Classics like Ghost Trick: Phantom Detective, Murdered: Soul Suspect, and the Death Mark games all put their twist on the premise. Even Ghostwire: Tokyo offered a fresh take on what mystery-solving as a ghost could be like. The concept remains fertile, leaving it to the creator of Danganronpa to throw his hat into the ring with his utterly bizarre and outlandish sense of style, showing everyone how it’s done. 

Gigantic mega cults, the end of the world, angels, and the power of God itself come together in this anime-infused whodunnit where genres collide! Romance, justice, horror, mystery, and puzzles; oh my! How does it juggle it all at once?

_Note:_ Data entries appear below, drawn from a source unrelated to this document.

# Peptidoglycan biosynthesis - Berryella intestinalis
KEGG pathway cbac00550
Organism: Berryella intestinalis (Prokaryotes > Bacteria > Actinomycetota > Berryella)
Only part of this genome's gene assignments is listed here.
Class: Metabolism > Glycan biosynthesis and metabolism

Peptidoglycan is a macromolecule made of long aminosugar strands cross-linked by short peptides. It forms the cell wall in bacteria surrounding the cytoplasmic membrane. The glycan strands are typically comprised of repeating N-acetylglucosamine (GlcNAc) and N-acetylmuramic acid (MurNAc) disaccharides. Each MurNAc is linked to a peptide of three to five amino acid residues. Disaccharide subunits are first assembled on the cytoplasmic side of the bacterial membrane on a polyisoprenoid anchor (lipid I and II). Polymerization of disaccharide subunits by transglycosylases and cross-linking of glycan strands by transpeptidases occur on the other side of the membrane. Bacterial cell wall biosynthesis inhibitors form a major class of antibiotics.

Reactions:
* UDP-N-acetyl-alpha-D-glucosamine => UDP-N-acetyl-3-(1-carboxyvinyl)-D-glucosamine. Phosphoenolpyruvate + UDP-N-acetyl-alpha-D-glucosamine <=> UDP-N-acetyl-3-(1-carboxyvinyl)-D-glucosamine + Orthophosphate (R00660, EC 2.5.1.7). Catalysed by UDP-N-acetylglucosamine 1-carboxyvinyltransferase: JI75_01715.
* UDP-N-acetyl-3-(1-carboxyvinyl)-D-glucosamine => UDP-N-acetylmuramate. UDP-N-acetylmuramate + NAD+ <=> UDP-N-acetyl-3-(1-carboxyvinyl)-D-glucosamine + NADH + H+ (R03191, EC 1.3.1.98). Catalysed by UDP-N-acetylmuramate dehydrogenase: JI75_06285.
* UDP-N-acetylmuramate => UDP-N-acetylmuramoyl-L-alanine. ATP + UDP-N-acetylmuramate + L-Alanine <=> ADP + Orthophosphate + UDP-N-acetylmuramoyl-L-alanine (R03193, EC 6.3.2.8). Catalysed by UDP-N-acetylmuramate--alanine ligase: JI75_06290.
* UDP-N-acetylmuramoyl-L-alanine => UDP-N-acetylmuramoyl-L-alanyl-D-glutamate. ATP + UDP-N-acetylmuramoyl-L-alanine + D-Glutamate <=> ADP + Orthophosphate + UDP-N-acetylmuramoyl-L-alanyl-D-glutamate (R02783, EC 6.3.2.9). Catalysed by UDP-N-acetylmuramoylalanine--D-glutamate ligase: JI75_06305.
* UDP-N-acetylmuramoyl-L-alanyl-gamma-D-glutamyl-L-lysine + D-Alanyl-D-alanine => UDPMurNAc(oyl-L-Ala-D-gamma-Glu-L-Lys-D-Ala-D-Ala). ATP + UDP-N-acetylmuramoyl-L-alanyl-gamma-D-glutamyl-L-lysine + D-Alanyl-D-alanine <=> ADP + Orthophosphate + UDPMurNAc(oyl-L-Ala-D-gamma-Glu-L-Lys-D-Ala-D-Ala) (R04573, EC 6.3.2.10). Catalysed by UDP-N-acetylmuramoyl-tripeptide--D-alanyl-D-alanine ligase: JI75_06315.
* UDPMurNAc(oyl-L-Ala-D-gamma-Glu-L-Lys-D-Ala-D-Ala) + di-trans,poly-cis-Undecaprenyl phosphate => MurAc(oyl-L-Ala-D-gamma-Glu-L-Lys-D-Ala-D-Ala)-diphospho-undecaprenol. UDPMurNAc(oyl-L-Ala-D-gamma-Glu-L-Lys-D-Ala-D-Ala) + di-trans,poly-cis-Undecaprenyl phosphate <=> UMP + MurAc(oyl-L-Ala-D-gamma-Glu-L-Lys-D-Ala-D-Ala)-diphospho-undecaprenol (R05629, EC 2.7.8.13). Catalysed by phospho-N-acetylmuramoyl-pentapeptide-transferase: JI75_06310.
* MurAc(oyl-L-Ala-D-gamma-Glu-L-Lys-D-Ala-D-Ala)-diphospho-undecaprenol => Undecaprenyl-diphospho-N-acetylmuramoyl-(N-acetylglucosamine)-L-alanyl-gamma-D-glutamyl-L-lysyl-D-alanyl-D-alanine. MurAc(oyl-L-Ala-D-gamma-Glu-L-Lys-D-Ala-D-Ala)-diphospho-undecaprenol + UDP-N-acetyl-alpha-D-glucosamine <=> Undecaprenyl-diphospho-N-acetylmuramoyl-(N-acetylglucosamine)-L-alanyl-gamma-D-glutamyl-L-lysyl-D-alanyl-D-alanine + UDP (R05662, EC 2.4.1.227). Catalysed by UDP-N-acetylglucosamine--N-acetylmuramyl-(pentapeptide) pyrophosphoryl-undecaprenol N-acetylglucosamine transferase: JI75_06295.
* Undecaprenyl-diphospho-N-acetylmuramoyl-(N-acetylglucosamine)-L-alanyl-gamma-D-glutamyl-L-lysyl-D-alanyl-D-alanine => Undecaprenyl-diphospho-N-acetylmuramoyl-(N-acetylglucosamine)-L-alanyl-D-isoglutaminyl-L-lysyl-D-alanyl-D-alanine. ATP + Undecaprenyl-diphospho-N-acetylmuramoyl-(N-acetylglucosamine)-L-alanyl-gamma-D-glutamyl-L-lysyl-D-alanyl-D-alanine + Ammonia <=> ADP + Orthophosphate + Undecaprenyl-diphospho-N-acetylmuramoyl-(N-acetylglucosamine)-L-alanyl-D-isoglutaminyl-L-lysyl-D-alanyl-D-alanine (R05030, EC 6.3.5.13). Catalysed by lipid II isoglutaminyl synthase (glutamine-hydrolysing): JI75_00265.
* UDP-N-acetylmuramoyl-L-alanyl-D-glutamate => UDP-N-acetylmuramoyl-L-alanyl-gamma-D-glutamyl-meso-2,6-diaminopimelate. ATP + UDP-N-acetylmuramoyl-L-alanyl-D-glutamate + meso-2,6-Diaminoheptanedioate <=> ADP + Orthophosphate + UDP-N-acetylmuramoyl-L-alanyl-gamma-D-glutamyl-meso-2,6-diaminopimelate (R02788, EC 6.3.2.13). Catalysed by UDP-N-acetylmuramoyl-L-alanyl-D-glutamate--2,6-diaminopimelate ligase: JI75_06320.
* UDP-N-acetylmuramoyl-L-alanyl-gamma-D-glutamyl-meso-2,6-diaminopimelate + D-Alanyl-D-alanine => UDP-N-acetylmuramoyl-L-alanyl-D-glutamyl-6-carboxy-L-lysyl-D-alanyl-D-alanine. ATP + UDP-N-acetylmuramoyl-L-alanyl-gamma-D-glutamyl-meso-2,6-diaminopimelate + D-Alanyl-D-alanine <=> ADP + Orthophosphate + UDP-N-acetylmuramoyl-L-alanyl-D-glutamyl-6-carboxy-L-lysyl-D-alanyl-D-alanine (R04617, EC 6.3.2.10). Catalysed by UDP-N-acetylmuramoyl-tripeptide--D-alanyl-D-alanine ligase: JI75_06315.
* UDP-N-acetylmuramoyl-L-alanyl-D-glutamyl-6-carboxy-L-lysyl-D-alanyl-D-alanine + di-trans,poly-cis-Undecaprenyl phosphate => Undecaprenyl-diphospho-N-acetylmuramoyl-L-alanyl-D-glutamyl-meso-2,6-diaminopimeloyl-D-alanyl-D-alanine. UDP-N-acetylmuramoyl-L-alanyl-D-glutamyl-6-carboxy-L-lysyl-D-alanyl-D-alanine + di-trans,poly-cis-Undecaprenyl phosphate <=> UMP + Undecaprenyl-diphospho-N-acetylmuramoyl-L-alanyl-D-glutamyl-meso-2,6-diaminopimeloyl-D-alanyl-D-alanine (R05630, EC 2.7.8.13). Catalysed by phospho-N-acetylmuramoyl-pentapeptide-transferase: JI75_06310.
* Undecaprenyl-diphospho-N-acetylmuramoyl-L-alanyl-D-glutamyl-meso-2,6-diaminopimeloyl-D-alanyl-D-alanine => Undecaprenyl-diphospho-N-acetylmuramoyl-(N-acetylglucosamine)-L-alanyl-D-glutamyl-meso-2,6-diaminopimeloyl-D-alanyl-D-alanine. Undecaprenyl-diphospho-N-acetylmuramoyl-L-alanyl-D-glutamyl-meso-2,6-diaminopimeloyl-D-alanyl-D-alanine + UDP-N-acetyl-alpha-D-glucosamine <=> Undecaprenyl-diphospho-N-acetylmuramoyl-(N-acetylglucosamine)-L-alanyl-D-glutamyl-meso-2,6-diaminopimeloyl-D-alanyl-D-alanine + UDP (R05032, EC 2.4.1.227). Catalysed by UDP-N-acetylglucosamine--N-acetylmuramyl-(pentapeptide) pyrophosphoryl-undecaprenol N-acetylglucosamine transferase: JI75_06295.
* UDP-N-acetyl-3-(1-carboxyvinyl)-D-glucosamine => UDP-N-acetylmuramate. UDP-N-acetylmuramate + NADP+ <=> UDP-N-acetyl-3-(1-carboxyvinyl)-D-glucosamine + NADPH + H+ (R03192, EC 1.3.1.98). Catalysed by UDP-N-acetylmuramate dehydrogenase: JI75_06285.
* D-Alanine <=> D-Alanyl-D-alanine. ATP + 2 D-Alanine <=> ADP + Orthophosphate + D-Alanyl-D-alanine (R01150, EC 6.3.2.4). Catalysed by D-alanine-D-alanine ligase: JI75_08805.
* trans,trans-Farnesyl diphosphate => di-trans,poly-cis-Undecaprenyl diphosphate. trans,trans-Farnesyl diphosphate + 8 Isopentenyl diphosphate <=> di-trans,poly-cis-Undecaprenyl diphosphate + 8 Diphosphate (R06447, EC 2.5.1.31). Catalysed by undecaprenyl diphosphate synthase: JI75_02720.
* di-trans,poly-cis-Undecaprenyl diphosphate => di-trans,poly-cis-Undecaprenyl phosphate. di-trans,poly-cis-Undecaprenyl diphosphate + H2O <=> di-trans,poly-cis-Undecaprenyl phosphate + Orthophosphate (R05627, EC 3.6.1.27). Catalysed by undecaprenyl-diphosphatase: JI75_04245.

Other genes on the map:
* JI75_06325: cell division protein FtsI (penicillin-binding protein 3) [K03587; EC 3.4.16.4]
* JI75_00230: peptidoglycan glycosyltransferase [K03588; EC 2.4.99.28]
* JI75_01945: penicillin-binding protein 2 [K05515; EC 3.4.16.4]
* JI75_01950: peptidoglycan glycosyltransferase [K05837; EC 2.4.99.28]
* JI75_04190: serine-type D-Ala-D-Ala carboxypeptidase (penicillin-binding protein 5/6) [K07258; EC 3.4.16.4]
* JI75_08165: penicillin-binding protein 2D [K21464; EC 2.4.99.28, 3.4.16.4]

Find out in our SHUTEN ORDER review!

SHUTEN ORDER
Developer: Neilo
Publisher: Spike Chunsoft
Platforms: Windows PC, Nintendo Switch (reviewed)
Release Date: September 5, 2025
Price: $49.99

When Shuten Order begins, things seem promising. There is an overwhelming sense of intrigue and mystery afoot, with bizarre visuals depicting a massive city under a dome and a huge statue of a headless figure at its center. A body is discovered, but in pieces, and for some reason, the torso is missing. 

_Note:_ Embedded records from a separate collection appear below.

# Oxidative phosphorylation - Pectobacterium brasiliense
KEGG pathway pbra00190
Organism: Pectobacterium brasiliense (Prokaryotes > Bacteria > Enterobacteria > Pectobacterium)
Class: Metabolism > Energy metabolism

[Reactions]
- Succinate + Quinone => Fumarate + Hydroquinone. Quinone + Succinate <=> Hydroquinone + Fumarate (R02164, EC 1.3.5.1). Catalysed by succinate dehydrogenase flavoprotein subunit: B5S52_15355; succinate dehydrogenase iron-sulfur subunit: sdhB (B5S52_15350); succinate dehydrogenase cytochrome b subunit: B5S52_15365; succinate dehydrogenase membrane anchor subunit: B5S52_15360; succinate dehydrogenase flavoprotein subunit: B5S52_02720; succinate dehydrogenase iron-sulfur subunit: B5S52_02715; succinate dehydrogenase subunit C: B5S52_02710; succinate dehydrogenase subunit D: B5S52_02705.
- Ubiquinone + NADH + H+ => Ubiquinol + NAD+. Ubiquinone + NADH + H+ + 4 H+ <=> Ubiquinol + NAD+ + 4 H+ (R11945, EC 7.1.1.2). Catalysed by NADH-quinone oxidoreductase subunit A: B5S52_07645; NADH-quinone oxidoreductase subunit B: B5S52_07650; NADH-quinone oxidoreductase subunit E: B5S52_07660; NADH-quinone oxidoreductase subunit F: B5S52_07665; NADH-quinone oxidoreductase subunit G: B5S52_07670; NADH-quinone oxidoreductase subunit H: B5S52_07675; NADH-quinone oxidoreductase subunit I: B5S52_07680; NADH-quinone oxidoreductase subunit J: B5S52_07685; NADH-quinone oxidoreductase subunit K: B5S52_07690; NADH-quinone oxidoreductase subunit L: B5S52_07695; NADH-quinone oxidoreductase subunit M: B5S52_07700; NADH-quinone oxidoreductase subunit N: B5S52_07705; NADH-quinone oxidoreductase subunit C/D: B5S52_07655.

[Other genes on the map]
- B5S52_08930: FAD-dependent oxidoreductase [K03885; EC 1.6.5.9]
- B5S52_16325: protoheme IX farnesyltransferase [K02257; EC 2.5.1.141]
- B5S52_16320: cytochrome o ubiquinol oxidase subunit IV [K02300]
- B5S52_16315: cytochrome o ubiquinol oxidase subunit III [K02299]
- B5S52_16310: cytochrome ubiquinol oxidase subunit I [K02298; EC 7.1.1.3]
- B5S52_16305: cytochrome ubiquinol oxidase subunit II [K02297; EC 7.1.1.3]
- B5S52_07840: cytochrome d terminal oxidase subunit 1 [K00425; EC 7.1.1.7]
- B5S52_15320: cytochrome bd-I ubiquinol oxidase subunit I [K00425; EC 7.1.1.7]
- B5S52_07835: cytochrome d ubiquinol oxidase subunit II [K00426; EC 7.1.1.7]
- B5S52_15315: cytochrome d ubiquinol oxidase subunit II [K00426; EC 7.1.1.7]
- B5S52_07830: cyd operon protein YbgT [K00424; EC 7.1.1.7]
- B5S52_15310: cyd operon protein YbgT [K00424; EC 7.1.1.7]
- B5S52_22060: ATP synthase subunit alpha [K02111; EC 7.1.2.2, 7.2.2.1]
- B5S52_22070: ATP synthase subunit beta [K02112; EC 7.1.2.2, 7.2.2.1]
- B5S52_22065: ATP synthase subunit gamma [K02115]
- B5S52_22055: F0F1 ATP synthase subunit delta [K02113]
- atpC (B5S52_22075): ATP synthase epsilon chain [K02114]
- B5S52_22040: F0F1 ATP synthase subunit A [K02108]
- B5S52_22050: ATP synthase subunit B [K02109]
- B5S52_22045: ATP synthase subunit C [K02110]
- B5S52_04595: inorganic pyrophosphatase [K01507; EC 3.6.1.1]
- B5S52_06905: RNA degradosome polyphosphate kinase [K00937; EC 2.7.4.1]

[Modules complete in this genome]
- Fumarate reductase, prokaryotes (M00150)
- Cytochrome bd ubiquinol oxidase (M00153)
- NADH:quinone oxidoreductase, prokaryotes (M00144)
- Succinate dehydrogenase, prokaryotes (M00149)
- Cytochrome o ubiquinol oxidase (M00417)
- F-type ATPase, prokaryotes and chloroplasts (M00157)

The next sequence introduces the amnesiac protagonist who gets acquainted with a pair of angels. They explain the protagonist has died but was not meant to, and has been placed in a temporary body that has a four-day shelf life and must find out who the killer is and get them to confess.

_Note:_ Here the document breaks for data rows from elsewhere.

Hexose metabolism in Ancylobacter tetraedralis

Class: Carbohydrate metabolism. Proteins placed by automatic annotation (unreviewed entries).

Member: aldose 1-epimerase (EC 5.1.3.3). Genes: FHS55_000057 (A0A839Z3J6)
  alpha-D-glucose = beta-D-glucose [RHEA:10264]
Hexose metabolism in Streptomyces zinciresistens K42

Class: Carbohydrate metabolism. Proteins placed by automatic annotation (unreviewed entries).

Member: aldose 1-epimerase (EC 5.1.3.3). Genes: SZN_22766 (G2GGB9), SZN_23136 (G2GGJ3)
  alpha-D-glucose = beta-D-glucose [RHEA:10264]
Hexose metabolism in Ligilactobacillus pobuzihii

Class: Carbohydrate metabolism. Proteins placed by automatic annotation (unreviewed entries).

Other members. Genes: IV66_GL001563 (A0A0R2LHR4)
Hexose metabolism in Tannerella forsythia 92A2

Class: Carbohydrate metabolism. Proteins placed by automatic annotation (unreviewed entries).

Member: aldose 1-epimerase (EC 5.1.3.3). Genes: mro_1 (BFO_0788, G8UNH5), mro_2 (BFO_2039, G8UQT8)
  alpha-D-glucose = beta-D-glucose [RHEA:10264]
Hexose metabolism in Methylobacterium oryzihabitans

Class: Carbohydrate metabolism. Proteins placed by automatic annotation (unreviewed entries).

Member: aldose 1-epimerase (EC 5.1.3.3). Genes: EOE48_09885 (A0A3S2YSX3)
  alpha-D-glucose = beta-D-glucose [RHEA:10264]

As if this weren’t weird enough, the protagonist was a cult leader of the Shuten Order, the main figurehead for the religion, and the last bastion of humanity. The human species is on the brink of extinction, with the nation of Shuten being the last hope. As the founder, the player character (dubbed Rei Shimobe) is endowed with a spiritual connection to God and calls upon its power… but only when the story deems it so. 

The “power of God” proves to be a flimsy plot device with inconsistent rules, allowing the writers to circumvent difficulties. Some lines of dialogue are a bit eye-rolling when they try to explain why Rei can’t use it whenever. Worse yet, some mysteries aren’t as well hidden, and the writers show their hand too easily, especially for players who are familiar with their prior games. 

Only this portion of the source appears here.